A su alrededor, como apuntamos, existe una galería de personajes muy bien trazada. Algunos no pasarán a la historia pero es justo reconocer a alguno de ellos, muy especialmente a Oleg Burov (Costa Ronin), el Quijote de la serie; a Martha (Alison Wright), que tal vez protagoniza la trama más complicada de creer pero a quien definitivamente dan ganas de abrazar cada vez que sale en la pantalla; o, por mencionarla aunque no tenga mucho peso, Julia Garner, antes de su boom definitivo en el que hasta el momento es el papel de su vida, la Ruth de Ozark.

El final: decisiones que lo cambiarán todo

Y qué decimos del final. Hablábamos al principio de ese capítulo que presagiaba acontecimientos más o menos previsibles llegado el momento. Siempre fue obvio que al final tendría que pasar algo de lo que pasa pero la verdad es que las incertidumbres que quedaban en el aire han sido resueltas con una solvencia sorprendente. Que no es lo mismo que decir que todo queda atado, ni mucho menos, porque algún cabo suelto permanecerá para siempre en el aire, aunque cierto es que eso es pretendido.

Y es que estamos ante un último capítulo capaz de darle un cierre peculiar, en el que el principal momento de acción ocurre más o menos pronto pero en el que todo se supedita a lo emotivo tras ese «We had a job to do«. Pero no a la lágrima fácil (bueno, un poquito sí) sino como consecuencia de esa extraordinaria vida interior con la que se ha construido a los personajes. En los últimos 60 minutos de la serie todos parecen comprender la hondura y la gravedad de la situación y el guión les coloca en la tesitura de tener que decidir algo.
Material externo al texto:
One subsystem of 1_base (AuReMe/MeneVal), a genome-scale metabolic model of an organism or community that the file does not name: 3 reactions and 5 genes.

reaction | equation | compartment | EC | gene rule | PMID
Sulfate adenylyltransferase | H+ + ATP + sulfate <-> adenosine 5'-phosphosulfate + diphosphate | cytosol | - | (c3319) or (c3318) | -
Adenylylsulfate kinase | adenosine 5'-phosphosulfate + ATP -> H+ + 3'-phosphoadenylyl-sulfate + ADP | cytosol | - | (c3318) or (c3317) | -
Phosphoadenosine phosphosulfate reductase | 3'-phosphoadenylyl-sulfate + a reduced thioredoxin -> adenosine 3',5'-bisphosphate + an oxidized thioredoxin + sulfite + 2 H+ | cytosol | - | (c2485) or (c3321) | -

Genes: c2485, c3321, c3318, c3317, c3319

Subsystem: PWY1ZNC-1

Y ese carrusel de dudas resueltas resulta trepidante, imprevisible y, de cara al espectador, creo que hasta lógico para muchos personajes. Decía Matthew Rhys con cierta sorna en una entrevista tras emitirse el desenlace de la serie que «hubieran entendido cualquier cosa que le hubiera pasado a su personaje», y tal vez ese sea el principal resumen al hacer repaso de cada uno. Beeman, ¿qué hacer? Philip y Elizabeth, ¿nos podemos quedar? Paige… ¿qué haces, Paige?

Todo, con el With or without you de U2 a bordo de ese tren sobre el que se construye una de esas escenas que pasan a los anales de la televisión. Aunque queden cabos sueltos, claro está, cuestiones prácticas dada la situación o el más inquietante: ¿quién es de verdad Renée? No habrá hechos para solucionar una cuestión que nunca tendrá respuesta: solo nos quedaremos con nuestras sospechas, ambigüedades y, cómo no, esa extraña mirada a la que fue casa de los Jennigs mientras el FBI se lleva en cajas la vida ficticia de The Americans.

Cae el telón antes del fundido a negro. Y queda la orfandad a un nivel próximo al de The Wire, con otro escenario para esa mirada final pero con bastantes cosas en común: la vista puesta en la lejanía, la nostalgia por bandera y la seguridad de haber asistido a un espectáculo grandioso e irrepetible.